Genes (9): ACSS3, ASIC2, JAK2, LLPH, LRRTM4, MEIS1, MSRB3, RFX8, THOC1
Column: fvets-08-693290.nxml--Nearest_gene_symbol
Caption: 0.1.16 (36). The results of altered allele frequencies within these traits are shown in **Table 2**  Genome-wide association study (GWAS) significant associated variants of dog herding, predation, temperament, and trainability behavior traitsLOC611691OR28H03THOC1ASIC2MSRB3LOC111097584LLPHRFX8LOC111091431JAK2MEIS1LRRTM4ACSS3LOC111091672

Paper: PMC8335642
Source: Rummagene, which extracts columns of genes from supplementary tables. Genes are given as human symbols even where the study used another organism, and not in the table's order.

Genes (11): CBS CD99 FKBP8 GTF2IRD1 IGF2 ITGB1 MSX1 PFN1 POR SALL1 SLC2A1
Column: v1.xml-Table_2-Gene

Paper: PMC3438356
__________
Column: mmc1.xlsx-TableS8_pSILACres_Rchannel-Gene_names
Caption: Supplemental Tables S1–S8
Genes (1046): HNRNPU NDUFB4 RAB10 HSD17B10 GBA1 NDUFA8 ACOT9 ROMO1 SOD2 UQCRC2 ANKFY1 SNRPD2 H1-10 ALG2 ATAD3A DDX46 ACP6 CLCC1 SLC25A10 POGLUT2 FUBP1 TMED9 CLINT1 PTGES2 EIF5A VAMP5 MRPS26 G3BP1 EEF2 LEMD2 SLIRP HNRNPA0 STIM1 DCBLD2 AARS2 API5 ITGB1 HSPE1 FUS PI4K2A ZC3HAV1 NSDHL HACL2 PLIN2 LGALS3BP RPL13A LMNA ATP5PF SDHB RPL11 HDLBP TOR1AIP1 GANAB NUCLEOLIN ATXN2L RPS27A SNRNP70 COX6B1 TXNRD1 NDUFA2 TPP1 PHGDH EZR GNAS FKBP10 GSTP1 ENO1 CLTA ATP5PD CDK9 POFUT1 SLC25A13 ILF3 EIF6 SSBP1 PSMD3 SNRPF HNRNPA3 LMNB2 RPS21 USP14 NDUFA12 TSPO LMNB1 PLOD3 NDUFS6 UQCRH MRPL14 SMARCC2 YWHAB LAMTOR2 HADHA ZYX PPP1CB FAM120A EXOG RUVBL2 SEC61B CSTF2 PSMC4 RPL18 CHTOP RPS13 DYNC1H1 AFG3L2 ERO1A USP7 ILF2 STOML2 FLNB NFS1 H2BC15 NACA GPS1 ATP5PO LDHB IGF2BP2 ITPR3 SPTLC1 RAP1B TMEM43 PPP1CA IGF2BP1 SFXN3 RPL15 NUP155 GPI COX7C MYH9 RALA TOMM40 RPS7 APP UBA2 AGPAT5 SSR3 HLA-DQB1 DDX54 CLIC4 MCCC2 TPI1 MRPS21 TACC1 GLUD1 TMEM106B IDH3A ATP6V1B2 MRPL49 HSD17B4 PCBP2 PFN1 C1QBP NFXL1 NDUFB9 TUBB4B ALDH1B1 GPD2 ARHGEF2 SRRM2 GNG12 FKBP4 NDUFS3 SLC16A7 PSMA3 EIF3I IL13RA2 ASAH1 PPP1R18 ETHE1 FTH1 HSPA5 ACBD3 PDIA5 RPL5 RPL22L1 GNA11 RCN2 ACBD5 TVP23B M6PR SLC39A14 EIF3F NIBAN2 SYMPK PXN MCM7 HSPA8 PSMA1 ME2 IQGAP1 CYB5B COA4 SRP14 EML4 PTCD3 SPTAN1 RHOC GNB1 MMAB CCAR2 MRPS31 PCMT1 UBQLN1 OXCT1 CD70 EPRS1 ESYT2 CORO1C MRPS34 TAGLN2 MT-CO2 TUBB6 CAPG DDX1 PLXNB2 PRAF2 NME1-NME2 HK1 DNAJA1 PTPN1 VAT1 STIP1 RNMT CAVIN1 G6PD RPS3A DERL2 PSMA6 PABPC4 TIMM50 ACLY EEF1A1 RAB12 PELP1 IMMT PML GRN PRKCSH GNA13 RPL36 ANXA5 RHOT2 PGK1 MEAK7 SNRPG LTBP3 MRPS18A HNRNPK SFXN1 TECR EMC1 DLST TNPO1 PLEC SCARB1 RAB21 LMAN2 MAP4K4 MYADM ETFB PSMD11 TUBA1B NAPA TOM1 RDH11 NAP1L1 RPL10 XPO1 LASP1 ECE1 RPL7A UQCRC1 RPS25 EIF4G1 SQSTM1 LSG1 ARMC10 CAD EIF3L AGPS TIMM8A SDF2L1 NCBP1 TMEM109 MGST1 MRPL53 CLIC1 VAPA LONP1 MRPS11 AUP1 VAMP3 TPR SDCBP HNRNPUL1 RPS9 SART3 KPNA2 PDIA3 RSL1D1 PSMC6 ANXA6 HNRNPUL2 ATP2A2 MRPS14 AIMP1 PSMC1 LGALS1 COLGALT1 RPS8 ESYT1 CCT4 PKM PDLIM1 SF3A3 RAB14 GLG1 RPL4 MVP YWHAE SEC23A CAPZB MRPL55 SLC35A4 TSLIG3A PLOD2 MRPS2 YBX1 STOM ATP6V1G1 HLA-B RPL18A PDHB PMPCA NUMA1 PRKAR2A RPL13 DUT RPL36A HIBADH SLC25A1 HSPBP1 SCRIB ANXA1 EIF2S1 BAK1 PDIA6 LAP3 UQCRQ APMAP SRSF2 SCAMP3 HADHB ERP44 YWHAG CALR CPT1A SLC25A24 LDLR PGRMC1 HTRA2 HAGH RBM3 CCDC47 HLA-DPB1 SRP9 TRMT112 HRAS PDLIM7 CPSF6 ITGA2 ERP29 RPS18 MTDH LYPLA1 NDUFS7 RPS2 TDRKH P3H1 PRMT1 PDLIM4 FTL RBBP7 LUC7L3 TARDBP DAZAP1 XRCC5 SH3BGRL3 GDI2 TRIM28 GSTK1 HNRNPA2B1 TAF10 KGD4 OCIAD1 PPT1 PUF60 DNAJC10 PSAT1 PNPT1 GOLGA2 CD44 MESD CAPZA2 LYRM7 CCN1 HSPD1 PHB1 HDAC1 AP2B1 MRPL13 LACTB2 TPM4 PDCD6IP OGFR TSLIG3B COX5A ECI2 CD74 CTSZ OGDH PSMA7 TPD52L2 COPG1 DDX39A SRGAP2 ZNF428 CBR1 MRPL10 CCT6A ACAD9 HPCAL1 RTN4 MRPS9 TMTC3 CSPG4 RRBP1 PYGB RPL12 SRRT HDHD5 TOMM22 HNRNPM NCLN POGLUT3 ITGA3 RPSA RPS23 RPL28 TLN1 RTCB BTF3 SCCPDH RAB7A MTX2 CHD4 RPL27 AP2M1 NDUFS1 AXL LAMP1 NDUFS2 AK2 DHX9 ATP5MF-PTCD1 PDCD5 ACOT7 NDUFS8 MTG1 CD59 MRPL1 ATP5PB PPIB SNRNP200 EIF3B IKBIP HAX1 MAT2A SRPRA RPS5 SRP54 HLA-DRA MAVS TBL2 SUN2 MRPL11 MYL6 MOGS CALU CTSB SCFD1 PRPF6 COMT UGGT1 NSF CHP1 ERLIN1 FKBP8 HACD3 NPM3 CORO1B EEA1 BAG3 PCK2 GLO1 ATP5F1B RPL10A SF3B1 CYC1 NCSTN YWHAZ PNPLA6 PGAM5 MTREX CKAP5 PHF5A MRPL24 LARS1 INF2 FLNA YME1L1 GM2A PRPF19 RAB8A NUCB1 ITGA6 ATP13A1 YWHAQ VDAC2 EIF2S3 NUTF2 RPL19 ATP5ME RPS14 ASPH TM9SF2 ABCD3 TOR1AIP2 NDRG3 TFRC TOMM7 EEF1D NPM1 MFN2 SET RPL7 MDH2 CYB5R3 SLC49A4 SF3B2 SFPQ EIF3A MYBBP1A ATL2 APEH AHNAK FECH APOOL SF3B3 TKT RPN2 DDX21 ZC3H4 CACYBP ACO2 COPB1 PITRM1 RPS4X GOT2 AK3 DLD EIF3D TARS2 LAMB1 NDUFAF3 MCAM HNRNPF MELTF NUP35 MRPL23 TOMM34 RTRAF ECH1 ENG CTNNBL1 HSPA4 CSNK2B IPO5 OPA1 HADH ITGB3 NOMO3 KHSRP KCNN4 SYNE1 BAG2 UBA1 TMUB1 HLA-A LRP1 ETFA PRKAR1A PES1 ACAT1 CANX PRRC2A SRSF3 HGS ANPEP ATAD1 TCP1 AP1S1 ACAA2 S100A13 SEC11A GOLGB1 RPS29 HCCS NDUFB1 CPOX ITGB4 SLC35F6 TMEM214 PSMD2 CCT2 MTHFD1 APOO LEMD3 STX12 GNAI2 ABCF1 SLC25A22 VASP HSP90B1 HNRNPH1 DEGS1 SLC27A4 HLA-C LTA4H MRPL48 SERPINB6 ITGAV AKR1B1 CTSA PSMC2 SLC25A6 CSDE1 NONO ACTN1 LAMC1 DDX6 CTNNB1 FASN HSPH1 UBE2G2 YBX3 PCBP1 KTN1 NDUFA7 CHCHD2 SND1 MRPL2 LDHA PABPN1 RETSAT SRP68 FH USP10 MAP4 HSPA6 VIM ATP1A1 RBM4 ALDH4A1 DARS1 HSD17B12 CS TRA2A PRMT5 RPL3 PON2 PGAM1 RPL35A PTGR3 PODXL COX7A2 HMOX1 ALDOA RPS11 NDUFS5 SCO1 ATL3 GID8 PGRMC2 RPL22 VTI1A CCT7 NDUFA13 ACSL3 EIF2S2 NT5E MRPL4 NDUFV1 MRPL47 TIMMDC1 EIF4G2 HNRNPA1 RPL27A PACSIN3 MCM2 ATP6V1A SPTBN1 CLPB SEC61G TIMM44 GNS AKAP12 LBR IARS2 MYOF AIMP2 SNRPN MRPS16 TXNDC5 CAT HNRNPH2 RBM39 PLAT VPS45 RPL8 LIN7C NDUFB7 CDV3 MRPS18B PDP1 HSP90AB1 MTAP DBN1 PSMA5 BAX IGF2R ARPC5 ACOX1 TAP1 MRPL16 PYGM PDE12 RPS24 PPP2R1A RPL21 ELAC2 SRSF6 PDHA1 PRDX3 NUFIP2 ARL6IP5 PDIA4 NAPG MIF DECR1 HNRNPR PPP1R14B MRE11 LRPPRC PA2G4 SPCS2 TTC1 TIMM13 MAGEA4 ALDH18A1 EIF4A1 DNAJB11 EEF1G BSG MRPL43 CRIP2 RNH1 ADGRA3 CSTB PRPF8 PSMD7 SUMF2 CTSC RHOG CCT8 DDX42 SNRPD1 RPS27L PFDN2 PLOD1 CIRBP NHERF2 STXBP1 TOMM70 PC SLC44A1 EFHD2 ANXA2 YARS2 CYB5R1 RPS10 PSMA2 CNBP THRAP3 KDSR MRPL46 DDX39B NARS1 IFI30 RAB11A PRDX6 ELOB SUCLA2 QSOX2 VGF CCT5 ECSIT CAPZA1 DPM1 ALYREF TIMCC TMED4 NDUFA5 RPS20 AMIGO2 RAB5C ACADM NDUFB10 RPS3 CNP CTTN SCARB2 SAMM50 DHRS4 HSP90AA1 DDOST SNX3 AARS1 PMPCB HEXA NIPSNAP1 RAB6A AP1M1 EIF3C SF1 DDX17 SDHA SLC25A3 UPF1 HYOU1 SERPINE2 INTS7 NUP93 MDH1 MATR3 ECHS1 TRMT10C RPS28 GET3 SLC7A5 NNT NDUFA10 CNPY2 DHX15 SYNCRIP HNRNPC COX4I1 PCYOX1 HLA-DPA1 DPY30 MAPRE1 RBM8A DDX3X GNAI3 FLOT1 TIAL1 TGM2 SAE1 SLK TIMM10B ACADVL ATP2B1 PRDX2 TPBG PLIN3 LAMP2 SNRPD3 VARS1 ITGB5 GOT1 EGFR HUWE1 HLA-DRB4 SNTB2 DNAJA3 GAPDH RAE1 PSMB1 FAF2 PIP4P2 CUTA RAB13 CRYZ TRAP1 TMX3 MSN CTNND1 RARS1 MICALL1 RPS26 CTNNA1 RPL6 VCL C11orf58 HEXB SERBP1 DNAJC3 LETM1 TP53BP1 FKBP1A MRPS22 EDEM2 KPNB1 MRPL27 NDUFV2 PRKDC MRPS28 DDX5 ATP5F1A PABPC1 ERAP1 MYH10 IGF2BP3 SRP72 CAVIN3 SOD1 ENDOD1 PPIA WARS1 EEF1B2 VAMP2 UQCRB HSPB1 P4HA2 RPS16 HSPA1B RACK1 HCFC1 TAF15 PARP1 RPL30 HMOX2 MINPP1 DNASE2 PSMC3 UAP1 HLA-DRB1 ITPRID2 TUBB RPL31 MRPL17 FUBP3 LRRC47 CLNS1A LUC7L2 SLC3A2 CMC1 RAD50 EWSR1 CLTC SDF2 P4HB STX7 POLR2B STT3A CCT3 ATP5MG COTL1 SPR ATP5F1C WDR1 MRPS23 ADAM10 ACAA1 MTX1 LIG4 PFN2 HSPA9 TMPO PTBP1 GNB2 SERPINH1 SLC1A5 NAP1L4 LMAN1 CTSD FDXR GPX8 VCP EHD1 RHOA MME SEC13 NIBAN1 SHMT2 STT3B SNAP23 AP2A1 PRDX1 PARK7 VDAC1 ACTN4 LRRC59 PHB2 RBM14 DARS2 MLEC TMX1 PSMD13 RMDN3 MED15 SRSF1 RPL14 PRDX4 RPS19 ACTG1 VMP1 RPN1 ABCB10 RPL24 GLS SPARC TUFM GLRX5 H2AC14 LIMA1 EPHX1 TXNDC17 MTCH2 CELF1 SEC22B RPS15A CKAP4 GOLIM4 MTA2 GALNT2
__________
Return exactly the lines above from the line that has "Genes (11): CBS" through the line that has "Paper: PMC3438356", inclusive, and nothing else.

Genes (11): CBS CD99 FKBP8 GTF2IRD1 IGF2 ITGB1 MSX1 PFN1 POR SALL1 SLC2A1
Column: v1.xml-Table_2-Gene

Paper: PMC3438356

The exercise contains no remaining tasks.